In 2013, she signed as a discovery player with Sky Blue FC in the National Women's Soccer League. Often coming off the bench, Lytle appeared in 21 of Sky Blue's 22 regular season games and scored four goals. On May 16, 2013, Lytle scored her first goal in her Sky Blue FC and National Women's Soccer League career. This goal was scored in the 80th minute of the match, and proved to be the game winner of Sky Blue's 1–0 defeat of then first place team Portland Thorns FC.

Lytle was a substitute in Sky Blue's semi-final loss to the Western New York Flash on August 24, 2013.

In 2014, Lytle played in 7 games, starting in 5, for Sky Blue before suffering a season-ending tibia fracture and lateral meniscus tear on May 11.

Lytle returned to Sky Blue in 2015 and appeared in 15 games. She appeared in 18 games in 2016 and a career high 21 games in 2017.

===Utah Royals, 2018–2020===
On December 29, 2017, Sky Blue traded Lytle and teammate Kelley O'Hara to Utah Royals FC. Lytle appeared in 10 games for the Royals in 2018, she was tied for the team lead with 2 assists.

Lytle returned to Utah for the 2019 season.
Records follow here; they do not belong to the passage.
SLC4A10 (Homo sapiens): relations recorded in HumanCyc
The pairs below are inferred automatically from reactions and complexes. Any citations are for those, not for the pair itself.

SLC4A10 catalyses a step that follows the step catalysed by ATP1A1 [PMID 2430951, 2477373, 2559024, 2838329, 8798450, 8833915 and 13 more]; ATP1A2 [PMID 2430951, 2477373, 2559024, 2838329, 8798450, 8833915 and 13 more]; ATP1A3 [PMID 2430951, 2477373, 2559024, 2838329, 8798450, 8833915 and 13 more]; ATP1A4 [PMID 2430951, 2477373, 2559024, 2838329, 8798450, 8833915 and 13 more]; ATP1B1 [PMID 2430951, 2477373, 2559024, 2838329, 8798450, 8833915 and 13 more]; ATP1B2 [PMID 2430951, 2477373, 2559024, 2838329, 8798450, 8833915 and 13 more]; ATP1B3 [PMID 2430951, 2477373, 2559024, 2838329, 8798450, 8833915 and 13 more]; CFTR [PMID 1377674, 10362779, 11562789, 12403779, 18319254]; CLCC1; CLCN1; CLCN2; CLCN7 [PMID 10362779, 14584882, 16813530, 18319254, 18449189, 19953639 and 1 more]; CLCNKA; CLCNKB; CLIC1; FXYD2 [PMID 2430951, 2477373, 2559024, 2838329, 8798450, 8918259 and 9 more]; GSTA3; GSTA4; GSTA5; GSTK1; GSTM1; GSTM2; GSTM3; GSTM5; GSTO1 [PMID 10783391].
SLC4A10 catalyses a step that follows the step catalysed by GSTO2; GSTP1; MGST1; MGST2; NKAIN1; NKAIN2; NKAIN3; NKAIN4; SLC24A2 [PMID 9478004, 10484410, 10662833, 11294880, 12379639, 14722772 and 1 more]; SLC24A3 [PMID 9478004, 10484410, 10662833, 11294880, 12379639, 14722772 and 1 more]; SLC24A4; SLC24A5; SLC26A3 [PMID 2594752, 3015590, 7506871, 7530501, 7683425, 7923606 and 12 more]; SLC44A1; SLC5A7 [PMID 10362779, 11027560, 11068039, 12675135, 14722772, 18319254]; SLC6A1 [PMID 2387399, 7874447, 10362779, 10973981, 12719981, 14722772 and 2 more]; SLC6A11 [PMID 2387399, 7874447, 10362779, 10973981, 12719981, 14722772 and 2 more]; SLC6A12 [PMID 7589472, 10358010, 10362779, 12719981, 14722772, 18319254]; SLC6A13 [PMID 2387399, 7874447, 10362779, 10973981, 12719981, 14722772 and 2 more]; SLC8A1; SLC8A2 [PMID 2484986, 12406570, 14722772].
SLC4A10 catalyses a step that precedes the step catalysed by ACACA [PMID 7732023, 9099716, 10362779, 10677481, 14722772, 16854592 and 9 more]; ACACB [PMID 14722772, 20952656]; ATP1A1 [PMID 2430951, 2477373, 2559024, 2838329, 8798450, 8833915 and 13 more]; ATP1A2 [PMID 2430951, 2477373, 2559024, 2838329, 8798450, 8833915 and 13 more]; ATP1A3 [PMID 2430951, 2477373, 2559024, 2838329, 8798450, 8833915 and 13 more]; ATP1A4 [PMID 2430951, 2477373, 2559024, 2838329, 8798450, 8833915 and 13 more]; ATP1B1 [PMID 2430951, 2477373, 2559024, 2838329, 8798450, 8833915 and 13 more]; ATP1B2 [PMID 2430951, 2477373, 2559024, 2838329, 8798450, 8833915 and 13 more]; ATP1B3 [PMID 2430951, 2477373, 2559024, 2838329, 8798450, 8833915 and 13 more]; CA1 [PMID 120192, 234739, 1554744, 2169869, 3080418, 4994926 and 21 more]; CA10; CA11; CA13 [PMID 120192, 234739, 1554744, 2169869, 3080418, 4994926 and 21 more]; CA3 [PMID 120192, 234739, 1554744, 2169869, 3080418, 4994926 and 21 more]; CA4 [PMID 7574487, 11101628, 11172051, 11676494, 14600151, 14722772]; CA5A; CA5B; CA5BP1; CA6; CA7 [PMID 120192, 234739, 1554744, 2169869, 3080418, 4994926 and 21 more]; CA8; CA9 [PMID 7574487, 11101628, 11172051, 11676494, 14600151, 14722772]; CAD [PMID 19472, 4684686, 8619816, 10362779, 14722772, 18319254]; CFTR [PMID 1377674, 10362779, 11562789, 12403779, 18319254]; CLCC1.
SLC4A10 catalyses a step that precedes the step catalysed by CLCN1; CLCN2; CLCNKA; CLCNKB; CPS1 [PMID 6249820, 7248316]; FXYD2 [PMID 2430951, 2477373, 2559024, 2838329, 8798450, 8918259 and 9 more]; MCCC1 [PMID 11170888]; MCCC2 [PMID 11170888]; NKAIN1; NKAIN2; NKAIN3; NKAIN4; PCCA [PMID 8434582]; PCCB [PMID 8434582]; SLC24A2 [PMID 9478004, 10484410, 10662833, 11294880, 12379639, 14722772 and 1 more]; SLC24A3 [PMID 9478004, 10484410, 10662833, 11294880, 12379639, 14722772 and 1 more]; SLC24A4; SLC24A5 [PMID 10362779, 18166528, 18319254, 23010199, 23364476]; SLC26A3 [PMID 2594752, 3015590, 7506871, 7530501, 7683425, 7923606 and 14 more]; SLC44A1; SLC5A7 [PMID 10362779, 11027560, 11068039, 12675135, 14722772, 18319254 and 1 more]; SLC6A1 [PMID 2387399, 7874447, 10362779, 10973981, 12719981, 14722772 and 2 more]; SLC6A11 [PMID 2387399, 7874447, 10362779, 10973981, 12719981, 14722772 and 2 more]; SLC6A12 [PMID 7589472, 10358010, 10362779, 12719981, 14722772, 18319254]; SLC6A13 [PMID 2387399, 7874447, 10362779, 10973981, 12719981, 14722772 and 2 more].
SLC4A10 catalyses a step that precedes the step catalysed by SLC8A1; SLC8A2 [PMID 2484986, 12406570, 14722772].
SLC4A10 controls transport of the chemical chloride [PMID 10362779, 14722772, 18319254]; hydrogencarbonate [PMID 10362779, 14722772, 18319254]; sodium(1+) [PMID 10362779, 18319254].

She suffered a serious foot injury prior to their first match of the season and was placed on the season ending injury list (SEI) and she would miss the entire 2019 season.

==International career==
Lytle was a member of the U.S. women's national under-23 team in 2012. She came off the bench in each of the three matches of the Under-23 Four Nations Tournament in La Manga Club, Spain and scored one goal.